Dynamics: Work energy applications

Recall that centripetal force is provided by another force.

1. Sled sliding on frictionless surface

Let's consider a sled starting from from rest (v₁ = 0) at the top of an icy hill. The path from 1 to 2 is circular with radius R, that we assume uniform. We neglect frictions. We want to determine the speeds of the sled and the normal forces exerted by the ice on it at the points 2, 3, and 4.

We recall that centripetal force is provided by amother force.
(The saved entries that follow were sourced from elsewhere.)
AGORA2 Escherichia coli DEC11B: Histidine metabolism
Organism: Escherichia coli DEC11B
17 reactions and 20 genes.

1. ATP phosphoribosyltransferase, EC 2.4.2.17
   ATP + 5-Phospho-alpha-D-ribose 1-diphosphate => Diphosphate + 1-(5-Phosphoribosyl)-ATP  (cytosol)
   Genes: 868187.3.2408_1.peg
   MetaNetX MNXR68424

2. phosphoribosyl-ATP pyrophosphatase, EC 3.6.1.31
   H2O + 1-(5-Phosphoribosyl)-ATP => H+ + Diphosphate + 1-(5-Phosphoribosyl)-AMP  (cytosol)
   Genes: 868187.3.2415_5_4.peg
   MetaNetX MNXR4426

3. phosphoribosyl-AMP cyclohydrolase, EC 3.5.4.19
   H2O + 1-(5-Phosphoribosyl)-AMP => 1-(5-Phosphoribosyl)-5-[(5-phosphoribosylamino)methylideneamino]imidazole-4-carboxamide  (cytosol)
   Genes: 868187.3.2415_5_4.peg
   MetaNetX MNXR4424

4. 1-(5-phosphoribosyl)-5-[(5-phosphoribosylamino)methylideneamino)imidazole-4-carboxamide isomerase, EC 5.3.1.16
   1-(5-Phosphoribosyl)-5-[(5-phosphoribosylamino)methylideneamino]imidazole-4-carboxamide <=> 5-[(5-phospho-1-deoxyribulos-1-ylamino)methylideneamino]-1-(5-phosphoribosyl)imidazole-4-carboxamide  (cytosol)
   Genes: 868187.3.2413_6.peg
   MetaNetX MNXR4439

5. Imidazole-glycerol-3-phosphate synthase, EC 2.4.2.-
   L-glutamine + 5-[(5-phospho-1-deoxyribulos-1-ylamino)methylideneamino]-1-(5-phosphoribosyl)imidazole-4-carboxamide => 5-Amino-1-(5-Phospho-D-ribosyl)imidazole-4-carboxamide + D-erythro-1-(Imidazol-4-yl)glycerol 3-phosphate + L-glutamate + H+  (cytosol)
   Genes: 868187.3.2412_7.peg
   MetaNetX MNXR31741

6. imidazoleglycerol-phosphate dehydratase, EC 4.2.1.19
   D-erythro-1-(Imidazol-4-yl)glycerol 3-phosphate => H2O + 3-(Imidazol-4-yl)-2-oxopropyl phosphate  (cytosol)
   Genes: 868187.3.2411_11_8.peg
   MetaNetX MNXR3090

7. Histidinol-phosphate aminotransferase (EC 2.6.1.9)
   2-Oxoglutarate + L-Histidinol phosphate <=> L-glutamate + 3-(Imidazol-4-yl)-2-oxopropyl phosphate  (cytosol)
   Genes: 868187.3.2410_9.peg
   MetaNetX MNXR31722

8. histidinol-phosphatase, EC 3.1.3.15
   H2O + L-Histidinol phosphate => L-Histidinol + phosphate  (cytosol)
   Genes: 868187.3.2411_11_8.peg
   MetaNetX MNXR2969

9. histidinol dehydrogenase, EC 1.1.1.23
   H2O + L-Histidinol + 2 NAD+ => 3 H+ + L-histidine + 2 NADH  (cytosol)
   Genes: 868187.3.2409_15.peg
   MetaNetX MNXR2968

10. Histidine Decarboxylase, EC 4.1.1.22, 4.1.1.28
   H+ + L-histidine => CO2 + Histamine  (cytosol)
   Genes: WP_001005579.1 or BD59_RS02950
   Rhea 20843; KEGG R01167; MetaNetX MNXR100581

11. L-histidinol:NAD+ oxidoreductase
   L-Histidinol + NAD+ <=> H+ + L-Histidinal + NADH  (cytosol)
   Genes: (BD59_RS13235 or WP_001342580.1) or (BD59_RS13235 or WP_001342580.1)
   MetaNetX MNXR58251

12. L-histidinal:NAD+ oxidoreductase
   H2O + L-Histidinal + NAD+ => 2 H+ + L-histidine + NADH  (cytosol)
   Genes: (BD59_RS13235 or WP_001342580.1) or (WP_001342580.1 or BD59_RS13235)
   MetaNetX MNXR59227

13. Imidazole Acetaldeyde Dehydrogenase, EC 1.2.1.3
   H2O + imidazole-4-acetaldehyde + NAD+ => 2 H+ + imidazol-4-ylacetate + NADH  (cytosol)
   Genes: WP_001075711.1 or WP_000183978.1 or WP_000153502.1 or WP_000115948.1
   Rhea 31062; KEGG R04065; MetaNetX MNXR95745

14. iad[c] amidohydrolase, EC 3.5.1.4
   H2O + Indole-3-acetamide => indole-3-acetate + Ammonium  (cytosol)
   Genes: BD59_RS23430
   MetaNetX MNXR81679

15. Imidazolonepropionase, EC 3.5.2.7
   4-Imidazolone-5-propanoate + H2O => N-Formimidoyl-L-glutamate + H+  (cytosol)
   Genes: WP_071587084.1 or WP_071596686.1
   Rhea 23663; KEGG R02288; MetaNetX MNXR100896

16. formimidoylglutamase, EC 3.5.3.8
   N-Formimidoyl-L-glutamate + H2O + H+ => Formamide + L-glutamate  (cytosol)
   Genes: BD59_RS02695
   MetaNetX MNXR33152

17. N-Formyl-L-aspartate amidohydrolase
   H2O + N-Formyl-L-aspartate <=> L-aspartate + Formate  (cytosol)
   Genes: BD59_RS14615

Here it provides the resultant N + W, that is the normal force exerted by the ice on the sled + the weight W = mg of the sled. Further, we apply the work-energy theorem. (1/2)m(vf² - vi²) = - mg (xf - xi)

1. At the point 1:

v₁ = 0

1. At the point 2:

(1/2) m (v₂² - v₁²) = - mg (0 - h)
(1/2) m v₂² = mgh
v₂ = [2gh]^1/2

v₂ = [2gh]^1/2

The second Newton's law is written as:
W + N provides centripetal force = Fc
This force is radial, then oriented toward the center of the circle.
Therefore:
The vector relationship is:
N + W = Fc
Their components along + y-axis gives:

+ N - mg = + Fc, that is: N - mg = mv₂²/R, Thus:
N = mg + mv₂²/R

N = mg + mv₂²/R

1. At the point 3:

At this point, the component of the weight is zero along the x-axis, so
N = Fc, that is:
N = mv₃²/R

N = mv₃²/R

Applying the work-energy theorem gives:
(1/2) m (v₃² - v₂²) = - mg (R - 0)
(1/2) m (v₃² - v₂²) = - mgR
v₃² = - 2gR + v₂²

Since v₂² = 2gh, we have:
v₃² = 2gh - 2gR

v₃² = 2gh - 2gR

1. At the point 4:

The vector relationship is:
N + W = Fc
Their components along + y-axis gives:
- N - mg = - Fc, that is N + mg = Fc, or
N + mg = mv₄²/R, Thus:
N = mv₄²/R - mg

N = mv₄²/R - mg

Applying the work-energy theorem (between the two points 4 and 2) gives:
(1/2) m (v₄² - v₂²) = - mg (2R - 0)
or
(v₄² - v₂²) = - 4Rg
v₄² = v₂² - 4Rg


Since v₂² = 2gh, we have:
v₄² = 2gh - 4Rg

v₄ = (2gh - 4Rg)^1/2

At this point, to still have contact between the sled and the circular support, we must have N > 0, that is:
mv₄²/R - mg > 0 or
v₄² > Rg


That is:
h > 5R/2